## Required work:
When the line containing "Column: JCMM-27-3157-s003.docx-7-SYS1" appears in the data below, begin copying there and stop only after the line containing "DEGS1, PSMB1, SRPX".

## Supplied information:
#####

Column: JCMM-27-3157-s003.docx-1-FCGR3A
Caption: between sepsis and non‐sepsis patients, however, are shared among three or more tissues (Table **S2**)  Table S2  Click here for additional data file
Genes (39): OSBPL5, DEFA1, TEX14, TTYH3, TPRA1, ANKRD65, IMPDH1, CCDC71L, DEFA1B, ZNF671, ABTB1, UBL4A, KCTD17, PRG4, STMN3, RAI2, UBALD1, MYORG, MT1M, SNX8, TMEM91, HPR, AGPAT2, TBKBP1, DLAT, APEH, FOXP4, ENDOG, RHBDF1, METRN, PDCD5, BORA, C7orf25, RABIF, PNPLA2, PLOD1, SH3BP5L, CEBPB, ENOPH1

Column: JCMM-27-3157-s003.docx-2-SPP1
Caption: between sepsis and non‐sepsis patients, however, are shared among three or more tissues (Table **S2**)  Table S2  Click here for additional data file
Genes (32): MRPL53, CDK16, GNAZ, SHARPIN, HS6ST3, ASPN, DNAJC4, ADO, VCF1, CEP170B, CCDC181, ALG3, HS1BP3, SUMO4, SLC61A1, ZNF34, PTPMT1, PLPP1, CNPPD1, AXIN1, B9D2, ZBTB33, SLC12A7, ID3, MYDGF, DEFA3, HINT2, FZD5, PIP4P2, CHCHD4, MRPL22, ATAD3A

Column: JCMM-27-3157-s003.docx-3-FAM177B
Caption: between sepsis and non‐sepsis patients, however, are shared among three or more tissues (Table **S2**)  Table S2  Click here for additional data file
Genes (42): NHSL3, NR4A3, CD14, REPIN1, STK32B, DDIT4, SLC35A4, PCDHGA2, TXNDC9, IL1B, RPA1, ZNF384, TSTD1, ZNF253, DUSP23, CHPF, TBPL1, FAM199X, CKS1B, ZNF768, PTPRU, PHF5A, FBRS, NFIL3, MRPL49, RNF139, ABT1, LRATD2, S100A8, GYS1, PPP6R1, MAOB, TRIAP1, NKX6-2, TST, ATP6V1C2, PCDHGA12, NCDN, PCDHGA7, PCDHGA4, POLR2K, MKRN2

Column: JCMM-27-3157-s003.docx-4-PCDHGB1
Caption: between sepsis and non‐sepsis patients, however, are shared among three or more tissues (Table **S2**)  Table S2  Click here for additional data file
Genes (36): KBTBD11, SEC22A, ULK1, SLC38A10, SSR4, PCDHGB3, HLA-DRB1, ZFAND1, FBXO33, FN3KRP, RCC1L, OSGIN2, MASP1, WFDC2, MFSD12, IMP4, KLHDC3, PYGO2, FOXO4, NUDT16, HS2ST1, SLC2A12, PDZD11, PCDHGC3, KLHL15, PCDHGB5, RNASE4, PCDHGC5, PSMB8, FAM20C, IDH3B, COMT, FRZB, IKZF4, SMIM3, LAMTOR1

Column: JCMM-27-3157-s003.docx-5-AL354733_3
Caption: between sepsis and non‐sepsis patients, however, are shared among three or more tissues (Table **S2**)  Table S2  Click here for additional data file
Genes (41): ABHD14B, TRAPPC1, GSTT2, GPR183, BCL2A1, SYVN1, SERPINE1, NPC2, RNF5, PCDHGA1, RBIS, SRF, PPP1R1A, HIRIP3, EARS2, GSK3A, NNMT, FAM89B, GRIN3B, ALKBH7, NEDD1, ACKR1, SDF2L1, PCDHGA11, GSTT2B, BBS9, ZNF124, MANBAL, ZBTB16, ARMCX5, ZNF132, TMEM54, SLC9A9, TP53INP1, COPE, RANBP17, TRAFD1, MTG1, AIP, TYROBP, XBP1

Column: JCMM-27-3157-s003.docx-6-AC114947_2
Caption: between sepsis and non‐sepsis patients, however, are shared among three or more tissues (Table **S2**)  Table S2  Click here for additional data file
Genes (30): SOD2, ERO1B, LRRC8A, FPR1, SERPINA3, SRP9, RAB5A, KCNAB3, FH, UQCRC1, TM6SF1, GSTM4, CAT, EBPL, MT1X, INPP5A, TMEM120A, ZNF169, C1orf216, HPCA, CCDC85B, OLFML3, GPN1, LATS2, MARCHF8, ABHD13, GRINA, LSM1, PLPPR2, GOLGA7

Column: JCMM-27-3157-s003.docx-7-SYS1
Caption: between sepsis and non‐sepsis patients, however, are shared among three or more tissues (Table **S2**)  Table S2  Click here for additional data file
Genes (40): NDUFB4, DEPP1, USP5, SLC9A3, C1orf52, NDUFA1, SIGMAR1, NAMPT, CEBPD, XPOT, PIGK, GLO1, MIF4GD, GPR180, SQOR, NCBP2AS2, MZT2A, MT1E, SNAPIN, LYSMD3, SELENBP1, SCARA3, APOC1, ALG5, RPS6KA2, UBXN6, LDHA, MT1G, RDH14, TFE3, LIN7C, SMDT1, MRPL24, RPA3, MRPS2, DEMA1, ZDHHC4, IFITM1, NR1D2, SEC24A

Column: JCMM-27-3157-s003.docx-8-CTSA
Caption: between sepsis and non‐sepsis patients, however, are shared among three or more tissues (Table **S2**)  Table S2  Click here for additional data file
Genes (37): NDUFA8, TMEM259, S100A11, KXD1, ANGPTL4, CREBL2, MYCBP, PXN, HILPDA, RAP2A, CCT4, NCAM2, ACAT2, MAT2B, ALKBH4, MED23, FLOT1, PLEKHO2, QARS1, CIBAR1, MED8, DPP7, H2AC18, ZBTB14, DAG1, CDC26, GNA13, RABAC1, NDUFA12, STK25, HIGD1A, ADM, COIL, BSCL2, DEGS1, PSMB1, SRPX

Column: JCMM-27-3157-s003.docx-9-UGCG
Caption: between sepsis and non‐sepsis patients, however, are shared among three or more tissues (Table **S2**)  Table S2  Click here for additional data file
Genes (31): MRPL18, KLF10, NBL1, UXT, TAS2R13, PLSCR1, SH2D7, NDUFB11, PIKFYVE, RBM18, ATP6V1G1, TSC22D3, AK6, NUDCD1, PLPBP, HSPA5, NAP1L2, MXD3, RAB8B, SCMH1, SIRT1, DTX3, ATG4C, BRSK2, CIMIP2A, REEP5, PCDH18, RFNG, HSP90B1, MAPRE1, IFI27L2

Column: JCMM-27-3157-s003.docx-10-AC125807_2
Caption: between sepsis and non‐sepsis patients, however, are shared among three or more tissues (Table **S2**)  Table S2  Click here for additional data file
Genes (44): PDGFC, PPP1R7, FAT3, HCFC1, GADD45GIP1, SPRY2, UTY, JMJD8, TESK1, FKBP4, PRDM1, ADAMTS8, TNFAIP3, ECI1, C1QA, C2orf15, FBH1, PPP6C, ACTR1B, TXNDC15, BMERB1, BCL2, DPY30, POLR2J, TUBA1B, SCYL1, PPP1R3B, RTL6, PLIN3, DAD1, RPA4, TUSC2, CARD10, S100A16, SOX12, EMD, MTRR, NDUFAB1, ATAD1, EPHX1, KCNJ15, RNF39, ADSS2, BCL6

Column: JCMM-27-3157-s003.docx-11-C11orf96
Caption: between sepsis and non‐sepsis patients, however, are shared among three or more tissues (Table **S2**)  Table S2  Click here for additional data file
Genes (41): VAMP2, PSMF1, POLE3, PDP1, BTG3, RTCB, STUB1, WDR48, GBP1, MSR1, CHID1, GFUS, ATP9A, ABI1, VKORC1, MAP2K7, MPP1, RIC8A, DNPEP, PSMB4, P4HA1, UBLCP1, TOMM6, RRAGA, IRAK3, MUC1, ACLY, MRPL15, MRPL51, SMCR8, CTNNA3, BTF3L4, MT2A, USP27X, HSDL1, FAM168B, BACE1, ATP5MF, NDUFB10, GYPC, EIF2S3

Column: JCMM-27-3157-s003.docx-12-FTL
Caption: between sepsis and non‐sepsis patients, however, are shared among three or more tissues (Table **S2**)  Table S2  Click here for additional data file
Genes (40): AZIN1, POMZP3, CIB1, PSMD11, ERP29, MED20, PDLIM1, RMP64, DCTN4, CLIC1, PBDC1, HIPK1, CSF1R, LCP2, CCR1, PSMG2, LMLN, PACRG, PRKAR2B, IKBIP, GTF3C6, BAG4, PDLIM7, AP4M1, APBB1, GALNT1, RNMT, CTSB, UBE2E1, GDE1, SPAG7, ARHGEF25, NDN, CHCHD1, PACSIN2, RPS19BP1, VHL, JTB, ARMCX1, TIMM17B

Column: JCMM-27-3157-s003.docx-13-HSP90AB2P
Caption: between sepsis and non‐sepsis patients, however, are shared among three or more tissues (Table **S2**)  Table S2  Click here for additional data file
Genes (40): ALYREF, H2AC19, EME1, NIPSNAP2, FKBP5, ATG9A, GPX3, SF3B5, MAT2A, GPD1L, VEGFB, PLEKHJ1, MTF1, PALM, DDIT3, IL33R, HLA-C, TRMT10A, TMEM230, MDH2, TMEM176A, WDR55, ZNF135, APOL2, EIF6, MAPKAPK2, C22orf15, MRPL43, LAMTOR5, MIER1, REEP1, GFPT1, CMPK1, KLHL23, GAN, UBE2L6, PSMD1, CANX, DYRK2, CHCHD2

Column: JCMM-27-3157-s003.docx-14-EMP3
Caption: between sepsis and non‐sepsis patients, however, are shared among three or more tissues (Table **S2**)  Table S2  Click here for additional data file
Genes (35): STARD7, GSTP1, RIPOR3, EGLN3, DUSP22, NDUFA13, STAT1, PEG10, SIRT3, TIMM13, RAMP1, CTSL, TEX9, GBP2, GOLPH3, ELOVL5, RRBP1, GARS1, ETS2, KCND3, LITAF, HIVEP2, RAB4A, CENPX, ZBTB18, MIF, CAP2, SAP30L, TRAP1, YIF1A, NOS1AP, ATP5MC1, CZIB, ARL2BP, FAM107A

Column: JCMM-27-3157-s003.docx-15-RILPL1
Caption: between sepsis and non‐sepsis patients, however, are shared among three or more tissues (Table **S2**)  Table S2  Click here for additional data file
Genes (41): SOAT1, CCDC47, ATAD2, PKD1, VCF2, TMEM254, DHRS4, ZYX, ACVR1, VPS28, PABPC4, AURKAIP1, USP31, LIMS2, SEM1, YTHDF2, TGFB1I1, SF3B6, EIF1AY, GCC1, CA8, COX8A, GLUL, AKTIP, PNRC1, C1D, TMEM18, CASP4, ZDHHC20, COPS2, MEX3D, POMP, BNIP3L, FKBP14, MCTP2, SLC39A1, PPP1R11, CD163, SEL1L, RNH1, POLR3E

Column: JCMM-27-3157-s003.docx-16-RPL35P5
Caption: between sepsis and non‐sepsis patients, however, are shared among three or more tissues (Table **S2**)  Table S2  Click here for additional data file
Genes (38): SOD3, NAA50, NRBP1, SRP14, TSG101, P2RY14, LMAN1, TMEM147, EIF1AX, MCFD2, INTS10, CRELD1, PDLIM4, PLEKHM2, DDX3X, ARRDC3, AKR7A2, DDX3Y, BATF3, COL4A5, SAE1, YKT6, SLC25A5, PLTP, GALE, BASP1, MBTPS1, RPS13, PSMD12, BRD3OS, TIMM9, RNF167, TGFBI, VPS51, PITHD1, RAN, RNF145, CKAP4

Column: JCMM-27-3157-s003.docx-17-DDAH2
Caption: between sepsis and non‐sepsis patients, however, are shared among three or more tissues (Table **S2**)  Table S2  Click here for additional data file
Genes (36): PHKA1, CCT7, JOSD1, UBE2D3, HEBP2, RPL19, RPS29, EMC3, SRSF1, FBXO7, NUCB1, PSMB5, PLP2, NUP62, PKM, ZACN, RPL7L1, RPL29, UGP2, ANKRD39, TXN, AP2S1, RAB1B, SNRPF, MAP4K3, TCEAL4, ATIC, SLA2, SH3GLB1, KSR2, SNX18, EEIG1, CD302, KMT2B, COG5, FOSL2

Column: JCMM-27-3157-s003.docx-18-TSPAN14
Caption: between sepsis and non‐sepsis patients, however, are shared among three or more tissues (Table **S2**)  Table S2  Click here for additional data file
Genes (38): IRF2BP2, ENAH, HHIP, SMIM12, ADAT1, CPS1, TNC, ASNSD1, COPA, SQSTM1, RASSF6, AHNAK2, ATP5MJ, SYF2, GLUD1, ANAPC16, COL1A1, SHFL, UQCRFS1, ANAPC13, PDIA6, RAB1A, CORO1C, HMGN3, DCAF1, FGL2, SELENOW, EPCAM, KLHL24, NFE2L1, ZNFX1, ZNF600, NAPG, CCDC200, KCNH6, NBN, ANTXR2, POLR1C

Column: JCMM-27-3157-s003.docx-19-TPM2
Caption: between sepsis and non‐sepsis patients, however, are shared among three or more tissues (Table **S2**)  Table S2  Click here for additional data file
Genes (31): BUB1B, CSAD, PEA15, DZIP3, NTM, MKI67, CPAP, CTRC, IRS1, ZNF350, NUDT6, MT-ATP6, CACNA1C, FOS, IL31RA, COX7A1, SNRPC, GJC1, LRIG1, CAVIN2, ACSS3, KITLG, SYNM, FBXL2, ARHGAP15, MT-ND4L, LILRB1, LIMK2, ITPR3, HSPA1B, TYRO3

Column: JCMM-27-3157-s003.docx-20-C20orf27
Caption: between sepsis and non‐sepsis patients, however, are shared among three or more tissues (Table **S2**)  Table S2  Click here for additional data file
Genes (28): RESF1, ZNF23, SEMA4A, TIGD5, CAMK2G, CEP126, CFAP251, KCNN3, KLRD1, SLC8A1, WTIP, CYB5R3, TMEM154, FAM241A, ATP1A2, FBXL17, PRUNE2, SULT1E1, CIP2A, TRIM58, SERTAD1, GCNT4, CES1, MYRFL, UEVLD, MARVELD3, PHLPP2, QTMAN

#####

## Task solution:
Column: JCMM-27-3157-s003.docx-7-SYS1
Caption: between sepsis and non‐sepsis patients, however, are shared among three or more tissues (Table **S2**)  Table S2  Click here for additional data file
Genes (40): NDUFB4, DEPP1, USP5, SLC9A3, C1orf52, NDUFA1, SIGMAR1, NAMPT, CEBPD, XPOT, PIGK, GLO1, MIF4GD, GPR180, SQOR, NCBP2AS2, MZT2A, MT1E, SNAPIN, LYSMD3, SELENBP1, SCARA3, APOC1, ALG5, RPS6KA2, UBXN6, LDHA, MT1G, RDH14, TFE3, LIN7C, SMDT1, MRPL24, RPA3, MRPS2, DEMA1, ZDHHC4, IFITM1, NR1D2, SEC24A

Column: JCMM-27-3157-s003.docx-8-CTSA
Caption: between sepsis and non‐sepsis patients, however, are shared among three or more tissues (Table **S2**)  Table S2  Click here for additional data file
Genes (37): NDUFA8, TMEM259, S100A11, KXD1, ANGPTL4, CREBL2, MYCBP, PXN, HILPDA, RAP2A, CCT4, NCAM2, ACAT2, MAT2B, ALKBH4, MED23, FLOT1, PLEKHO2, QARS1, CIBAR1, MED8, DPP7, H2AC18, ZBTB14, DAG1, CDC26, GNA13, RABAC1, NDUFA12, STK25, HIGD1A, ADM, COIL, BSCL2, DEGS1, PSMB1, SRPX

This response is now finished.